13. An exoskeleton device, comprising:

a control unit including a controller; a first actuator; and a second actuator; a first hinged assembly actuated by the first actuator; a second hinged assembly actuated by the second actuator; and a first and second instrumented gloves each including one or more pressure sensors arranged a palm-side of a user's fingers and one or more pressure sensors arranged over the user's palm;

the controller configured to adjust a level of torque provided by each of the first and second actuators,

wherein the first actuator includes a first shaft extending therefrom and the second actuator includes a second shaft extending therefrom, and the first shaft engages a first sprocket configured to displace a first cable coupled to the first hinged assembly to effect movement of the first hinged assembly and the second shaft engages a second sprocket configured to displace a second cable coupled to the second hinged assembly to effect movement of the second hinged assembly.

14. The device of claim 13, wherein the first hinged assembly comprises:

a first linear, structural member configured to removably couple to an upper arm of a user;

a second linear, structural member configured to removably couple to a forearm of the user; and

a rotational bearing rotationally coupling the first and second linear, structural members.

15. The device of claim 14, wherein the rotational bearing is coupled to a first pulley, and wherein the first cable is coupled to the first pulley such that rotation of the first shaft by the actuator applies rotational force to the pulley thereby rotating the second linear, structural member with respect to the first linear, structural member.

16. The device of claim 15, wherein the first cable is a Bowden cable, having an outer sheath and an inner cable, wherein the outer sheath is anchored to the first linear, structural member and the inner cable is coupled to the pulley.

17. The device of claim 14, wherein the first linear, structural ember is configured to be coupled to the upper arm of the user by an orthotic cuff, and wherein a rotational axis of the rotational bearing is configured to be collinear with a rotational axis of an elbow joint of the user's arm when the second linear structural member is coupled to the forearm of the user.

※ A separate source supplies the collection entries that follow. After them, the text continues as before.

227. L-Aspartate 4-semialdehyde + Pyruvate <=> (2S,4S)-4-Hydroxy-2,3,4,5-tetrahydrodipicolinate + H2O, EC 4.3.3.7
   L-Aspartate 4-semialdehyde + Pyruvate <-> H2O + (2S,4S)-4-Hydroxy-2,3,4,5-tetrahydrodipicolinate  (inside)
   Genes: TGME49_242300
   KEGG R10147

228. 2,3,4,5-Tetrahydrodipicolinate + NADP+ + H2O <=> (2S,4S)-4-Hydroxy-2,3,4,5-tetrahydrodipicolinate + NADPH + H+, EC 1.17.1.8
   H2O + 2,3,4,5-Tetrahydrodipicolinate + NADP+ <-> H+ + NADPH + (2S,4S)-4-Hydroxy-2,3,4,5-tetrahydrodipicolinate  (inside)
   Genes: TGME49_243680
   KEGG R04199

229. 2,3,4,5-Tetrahydrodipicolinate + NAD+ + H2O <=> (2S,4S)-4-Hydroxy-2,3,4,5-tetrahydrodipicolinate + NADH + H+, EC 1.17.1.8
   H2O + 2,3,4,5-Tetrahydrodipicolinate + NAD+ <-> H+ + NADH + (2S,4S)-4-Hydroxy-2,3,4,5-tetrahydrodipicolinate  (inside)
   Genes: TGME49_243680
   KEGG R04198

230. L-Alanine + NAD+ + H2O <=> Pyruvate + Ammonia + NADH + H+, EC 1.4.1.1
   H2O + NAD+ + L-Alanine <-> H+ + Ammonia + NADH + Pyruvate  (inside)
   Genes: TGME49_203500 or TGME49_315260
   KEGG R00396

231. L-Cysteine + H2O <=> Hydrogen sulfide + Pyruvate + Ammonia, EC 4.4.1.13, 4.4.1.28, 4.4.1.1
   H2O + L-Cysteine <-> Ammonia + Hydrogen sulfide + Pyruvate  (inside)
   Genes: TGME49_312930
   KEGG R00782

232. (S)-2-Aminobutanoate + 2-Oxoglutarate <=> 2-Oxobutanoate + L-Glutamate, EC 2.6.1.42
   2-Oxoglutarate + (S)-2-Aminobutanoate <-> L-Glutamate + 2-Oxobutanoate  (inside)
   Genes: TGME49_297850
   KEGG R10991

233. O-Phospho-L-serine + 2-Oxoglutarate <=> 3-Phosphonooxypyruvate + L-Glutamate, EC 2.6.1.52
   O-Phospho-L-serine + 2-Oxoglutarate <-> L-Glutamate + 3-Phosphonooxypyruvate  (inside)
   Genes: TGME49_218780
   KEGG R04173

234. L-Glutamine + D-Fructose 6-phosphate <=> L-Glutamate + D-Glucosamine 6-phosphate, EC 2.6.1.16
   D-Fructose 6-phosphate + L-Glutamine <-> L-Glutamate + D-Glucosamine 6-phosphate  (inside)
   Genes: TGME49_231350
   KEGG R00768

235. ATP + L-Glutamate <=> ADP + L-Glutamyl 5-phosphate, EC 2.7.2.11
   L-Glutamate + ATP <-> L-Glutamyl 5-phosphate + ADP  (inside)
   Genes: TGME49_265010
   KEGG R00239

236. L-Glutamate 5-semialdehyde + Orthophosphate + NADP+ <=> L-Glutamyl 5-phosphate + NADPH + H+, EC 1.2.1.41
   L-Glutamate 5-semialdehyde + NADP+ + Orthophosphate <-> H+ + L-Glutamyl 5-phosphate + NADPH  (inside)
   Genes: TGME49_270550
   KEGG R03313

237. ATP + Xanthosine 5'-phosphate + L-Glutamine + H2O <=> AMP + Diphosphate + GMP + L-Glutamate, EC 6.3.5.2
   H2O + Xanthosine 5'-phosphate + ATP + L-Glutamine <-> Diphosphate + L-Glutamate + AMP + GMP  (inside)
   Genes: TGME49_230450
   KEGG R01231

238. L-Isoleucine + 2-Oxoglutarate <=> (S)-3-Methyl-2-oxopentanoic acid + L-Glutamate, EC 2.6.1.42
   L-Isoleucine + 2-Oxoglutarate <-> L-Glutamate + (S)-3-Methyl-2-oxopentanoic acid  (inside)
   Genes: TGME49_297850
   KEGG R02199

239. ATP + L-Glutamate + Ammonia <=> ADP + Orthophosphate + L-Glutamine, EC 6.3.1.2
   L-Glutamate + Ammonia + ATP <-> ADP + Orthophosphate + L-Glutamine  (inside)
   Genes: TGME49_273490
   KEGG R00253

240. ATP + L-Glutamine + tRNA(Gln) <=> AMP + Diphosphate + Glutaminyl-tRNA, EC 6.1.1.18
   tRNA(Gln) + ATP + L-Glutamine <-> Diphosphate + AMP + Glutaminyl-tRNA  (inside)
   Genes: TGME49_217460
   KEGG R03652

241. L-erythro-4-Hydroxyglutamate + 2-Oxoglutarate <=> (4R)-4-Hydroxy-2-oxoglutarate + L-Glutamate, EC 2.6.1.23, 2.6.1.1
   L-erythro-4-Hydroxyglutamate + 2-Oxoglutarate <-> L-Glutamate + (4R)-4-Hydroxy-2-oxoglutarate  (inside)
   Genes: TGME49_248600
   KEGG R05052
Glyoxylate and dicarboxylate metabolism in Agathobacter rectalis ATCC 33656
Subsystem of Eubacterium rectale ATCC 33656 (vivarium-collective/Rebekahs_Rotation_Project), a genome-scale metabolic model of Agathobacter rectalis ATCC 33656. It holds 5 reactions and 8 genes.

reaction | equation | compartment | EC | gene rule | PMID
lacaldehyde reductase (S-propane-1,2-diol forming) | H+ + (S)-lactaldehyde + NADH ⇌ (S)-propane-1,2-diol + NAD+ | cytoplasm | 1.1.1.77 | 515619.16.peg.989 | -
Phosphoglycolate Phosphatase | 2-phosphonatoglycolate(3-) + H2O → glycolate + phosphate | cytoplasm | 3.1.3.18 | 515619.16.peg.315 or 515619.16.peg.2085 | -
L(+)-tartrate dehydratase | L-tartrate → H2O + Oxaloacetate | cytoplasm | 4.2.1.32 | 515619.16.peg.2811 or 515619.16.peg.8 or 515619.16.peg.7 or 515619.16.peg.2812 | -
tartronate semialdehyde reductase | 2-Hydroxy-3-oxopropanoate + H+ + NADH ⇌ D-glycerate + NAD+ | cytoplasm | 1.1.1.60 | 515619.16.peg.2366 | -
tartronate semialdehyde reductase, NADP | 2-Hydroxy-3-oxopropanoate + H+ + NADPH → D-glycerate + NADP+ | cytoplasm | 1.1.1.60 | 515619.16.peg.2366 | -
Pathway: Cyanoamino acid metabolism - Helicobacter pylori oki154
KEGG pathway hpye00460
Organism: Helicobacter pylori oki154 (Prokaryotes > Bacteria > Campylobacterota > Helicobacter)
Class: Metabolism > Metabolism of other amino acids

Reactions
Formamide => Ammonia. Formamide + H2O <=> Formate + Ammonia (R00524, EC 3.5.1.49). Catalysed by formamidase: amiF (HPOKI154_06235).
L-Asparagine => L-Aspartate. L-Asparagine + H2O <=> L-Aspartate + Ammonia (R00485, EC 3.5.1.1). Catalysed by L-asparaginase: ansB (HPOKI154_03665).
3-Cyano-L-alanine => gamma-Glutamyl-beta-cyanoalanine. 3-Cyano-L-alanine + L-Glutamate <=> gamma-Glutamyl-beta-cyanoalanine + H2O (R03970, EC 2.3.2.2). Catalysed by gamma-glutamyltranspeptidase / glutathione hydrolase: HPOKI154_05570.
3-Aminopropiononitrile => gamma-Glutamyl-beta-aminopropiononitrile. 3-Aminopropiononitrile + L-Glutamate <=> gamma-Glutamyl-beta-aminopropiononitrile + H2O (R03971, EC 2.3.2.2). Catalysed by gamma-glutamyltranspeptidase / glutathione hydrolase: HPOKI154_05570.
Glycine <=> L-Serine. 5,10-Methylenetetrahydrofolate + Glycine + H2O <=> Tetrahydrofolate + L-Serine (R00945, EC 2.1.2.1). Catalysed by glycine hydroxymethyltransferase: HPOKI154_00995.
AGORA 1.03 Collinsella intestinalis DSM 13280: Purine catabolism
Organism: Collinsella intestinalis DSM 13280
11 reactions and 6 genes.

1. 5aizc decarboxylase
   5-amino-1-(5-phospho-D-ribosyl)imidazole-4-carboxylate + H+ -> 5-amino-1-(5-phospho-D-ribosyl)imidazole + CO2  (cytosol)
   Genes: 521003.7.peg.861

2. adenosine hydrolase, EC 3.2.2.1, 3.2.2.7, 3.2.2.8
   Adenosine + H2O -> Adenine + D-ribose  (cytosol)
   Genes: 521003.7.peg.1429

3. Purine-Nucleoside Phosphorylase (Deoxyadenosine), EC 2.4.2.1
   2-deoxyadenosine + phosphate <-> 2-Deoxy-D-ribose 1-phosphate + Adenine  (cytosol)
   Genes: 521003.7.peg.1339 or 521003.7.peg.1419 or 521003.7.peg.993

4. Purine-Nucleoside Phosphorylase (Deoxyguanosine), EC 2.4.2.1, 2.4.2.4
   Deoxyguanosine + phosphate <-> 2-Deoxy-D-ribose 1-phosphate + Guanine  (cytosol)
   Genes: 521003.7.peg.1339 or 521003.7.peg.1419 or 521003.7.peg.993

5. Purine-Nucleoside Phosphorylase (Deoxyinosine), EC 2.4.2.1, 2.4.2.4
   Deoxyinosine + phosphate <-> 2-Deoxy-D-ribose 1-phosphate + Hypoxanthine  (cytosol)
   Genes: 521003.7.peg.1339 or 521003.7.peg.1419 or 521003.7.peg.993

6. Purine-Nucleoside Phosphorylase (Inosine), EC 2.4.2.1, 2.4.2.15
   Inosine + phosphate <-> Hypoxanthine + alpha-D-Ribose 1-phosphate  (cytosol)
   Genes: 521003.7.peg.1339 or 521003.7.peg.1419 or 521003.7.peg.993

7. Purine-Nucleoside Phosphorylase (Guanosine), EC 2.4.2.1, 2.4.2.15
   Guanosine + phosphate <-> Guanine + alpha-D-Ribose 1-phosphate  (cytosol)
   Genes: 521003.7.peg.1339 or 521003.7.peg.1419 or 521003.7.peg.993

8. R06605 (unclear reaction, KEGG)
   5-Hydroxy-2-oxo-4-ureido-2,5-dihydro-1H-imidazole-5-carboxylate + H+ -> (R)-Allantoin + CO2  (cytosol)

9. 2-oxo-4-hydroxy-4-carboxy-5-ureidoimidazoline decarboxylase
   5-Hydroxy-2-oxo-4-ureido-2,5-dihydro-1H-imidazole-5-carboxylate + H+ -> Allantoin + CO2  (cytosol)

10. RE3352C
   5-Hydroxyisourate + H2O <-> Allantoin + CO2  (cytosol)

11. Xanthine phosphoribosyltransferase, reversible
   Diphosphate + Xanthosine 5-phosphate <-> 5-Phospho-alpha-D-ribose 1-diphosphate + Xanthine  (cytosol)
   Genes: 521003.7.peg.1503

Genes: 521003.7.peg.861, 521003.7.peg.1429, 521003.7.peg.1339, 521003.7.peg.1419, 521003.7.peg.993, 521003.7.peg.1503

18. The device of claim 13, wherein the controller is configured to:

receive data from the one or more pressure sensors arranged a palm-side of a user's fingers and one or more pressure sensors arranged over the user's palm, determine, using the data from the sensors, a current state value,

determine a control instruction based at least on the current state value, and

operate the first actuator based on the control instruction.

19. The device of claim 13, wherein the first actuator and the first hinged assembly are configured such that the first actuators can provide extension torque to the elbow of a user wearing the device by displacing the cable in a first direction, and flexion torque to the elbow of a user wearing the device by displacing the cable in a second direction.